Below are the records; copy exactly the stretch from the line containing "- SLC17A2 (solute carrier family 17 member 2)" through the line containing "- NR0B2 (nuclear", both ends included, and nothing else.

Dataset items:
□ □ □ □ □ □ □

Gene list: Cholesterol-ester transfer protein deficiency ORPHA:79506
Species: Homo sapiens
Database: Enrichr library Orphanet Augmented 2021
Set type: genes associated with a disease
Resource: http://www.orphadata.org/

Genes (102):
- HP (haptoglobin)
- UGT2A3 (UDP glucuronosyltransferase family 2 member A3)
- AMBP (alpha-1-microglobulin/bikunin precursor)
- AKR1C4 (aldo-keto reductase family 1 member C4)
- C8B (complement C8 beta chain)
- FGB (fibrinogen beta chain)
- GBA3 (glucosylceramidase beta 3 (gene/pseudogene))
- C4BPA (complement component 4 binding protein alpha)
- CYP3A4 (cytochrome P450 family 3 subfamily A member 4)
- SULT2A1 (sulfotransferase family 2A member 1)
- SERPINF2 (serpin family F member 2)
- AGXT (alanine--glyoxylate aminotransferase)
- FABP1 (fatty acid binding protein 1)
- PRAP1 (proline rich acidic protein 1)
- UGT2B4 (UDP glucuronosyltransferase family 2 member B4)
- PGLYRP2 (peptidoglycan recognition protein 2)
- ITIH3 (inter-alpha-trypsin inhibitor heavy chain 3)
- C3P1 (complement 3 precursor pseudogene)
- SERPINA6 (serpin family A member 6)
- ALDOB (aldolase, fructose-bisphosphate B)
- AGXT2 (alanine--glyoxylate aminotransferase 2)
- CETP (cholesteryl ester transfer protein)
- G6PC1 (glucose-6-phosphatase catalytic subunit 1)
- SMLR1 (small leucine rich protein 1)
- F9 (coagulation factor IX)
- NR1I2 (nuclear receptor subfamily 1 group I member 2)
- ORM1 (orosomucoid 1)
- TMEM82 (transmembrane protein 82)
- APOH (apolipoprotein H)
- AHSG (alpha 2-HS glycoprotein)
- SLC39A5 (solute carrier family 39 member 5)
- ITIH2 (inter-alpha-trypsin inhibitor heavy chain 2)
- ALB (albumin)
- FMO5 (flavin containing dimethylaniline monoxygenase 5)
- LIPC (lipase C, hepatic type)
- FGA (fibrinogen alpha chain)
- MBL2 (mannose binding lectin 2)
- CFHR2 (complement factor H related 2)
- SERPINA4 (serpin family A member 4)
- TM4SF5 (transmembrane 4 L six family member 5)
- OTC (ornithine transcarbamylase)
- UGT2B27P (UDP glucuronosyltransferase family 2 member B27, pseudogene)
- SERPINC1 (serpin family C member 1)
- SLC25A47 (solute carrier family 25 member 47)
- APOC3 (apolipoprotein C3)
- PLG (plasminogen)
- SLC2A2 (solute carrier family 2 member 2)
- F2 (coagulation factor II, thrombin)
- UGT2B10 (UDP glucuronosyltransferase family 2 member B10)
- ABCG8 (ATP binding cassette subfamily G member 8)
- F11 (coagulation factor XI)
- PRODH2 (proline dehydrogenase 2)
- ORM2 (orosomucoid 2)
- OIT3 (oncoprotein induced transcript 3)
- A1CF (APOBEC1 complementation factor)
- HAO2 (hydroxyacid oxidase 2)
- GC (GC vitamin D binding protein)
- SERPINA1 (serpin family A member 1)
- FGG (fibrinogen gamma chain)
- SERPINA11 (serpin family A member 11)
- MOGAT2 (monoacylglycerol O-acyltransferase 2)
- SLC17A3 (solute carrier family 17 member 3)
- CIDEB (cell death inducing DFFA like effector b)
- F13B (coagulation factor XIII B chain)
- CPN1 (carboxypeptidase N subunit 1)
- C8A (complement C8 alpha chain)
- ITIH1 (inter-alpha-trypsin inhibitor heavy chain 1)
- APOA2 (apolipoprotein A2)
- SERPINA7 (serpin family A member 7)
- APOA5 (apolipoprotein A5)
- UROC1 (urocanate hydratase 1)
- APOB (apolipoprotein B)
- SLC17A2 (solute carrier family 17 member 2)
- CRP (C-reactive protein)
- AFM (afamin)
- ASGR2 (asialoglycoprotein receptor 2)
- CYP4F2 (cytochrome P450 family 4 subfamily F member 2)
- C3orf85 (chromosome 3 open reading frame 85)
- ABCG5 (ATP binding cassette subfamily G member 5)
- SLC28A1 (solute carrier family 28 member 1)
- NR0B2 (nuclear receptor subfamily 0 group B member 2)
- APOA4 (apolipoprotein A4)
- CREB3L3 (cAMP responsive element binding protein 3 like 3)
- SLC22A7 (solute carrier family 22 member 7)
- HPR (haptoglobin-related protein)
- APCS (amyloid P component, serum)
- SLC17A1 (solute carrier family 17 member 1)
- HAO1 (hydroxyacid oxidase 1)
- ENPP7 (ectonucleotide pyrophosphatase/phosphodiesterase 7)
- C2 (complement C2)
- CFHR5 (complement factor H related 5)
- KNG1 (kininogen 1)
- CCND2P1 (cyclin D2 pseudogene 1)
- PLA2G12B (phospholipase A2 group XIIB)
- HGD (homogentisate 1,2-dioxygenase)
- C9 (complement C9)
- HAAO (3-hydroxyanthranilate 3,4-dioxygenase)
- NAT8 (N-acetyltransferase 8 (putative))
- NR1H4 (nuclear receptor subfamily 1 group H member 4)
- APOA1 (apolipoprotein A1)
- SAA4 (serum amyloid A4, constitutive)
- XPNPEP2 (X-prolyl aminopeptidase 2)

□ □ □ □ □ □ □

The completed task:
- SLC17A2 (solute carrier family 17 member 2)
- CRP (C-reactive protein)
- AFM (afamin)
- ASGR2 (asialoglycoprotein receptor 2)
- CYP4F2 (cytochrome P450 family 4 subfamily F member 2)
- C3orf85 (chromosome 3 open reading frame 85)
- ABCG5 (ATP binding cassette subfamily G member 5)
- SLC28A1 (solute carrier family 28 member 1)
- NR0B2 (nuclear receptor subfamily 0 group B member 2)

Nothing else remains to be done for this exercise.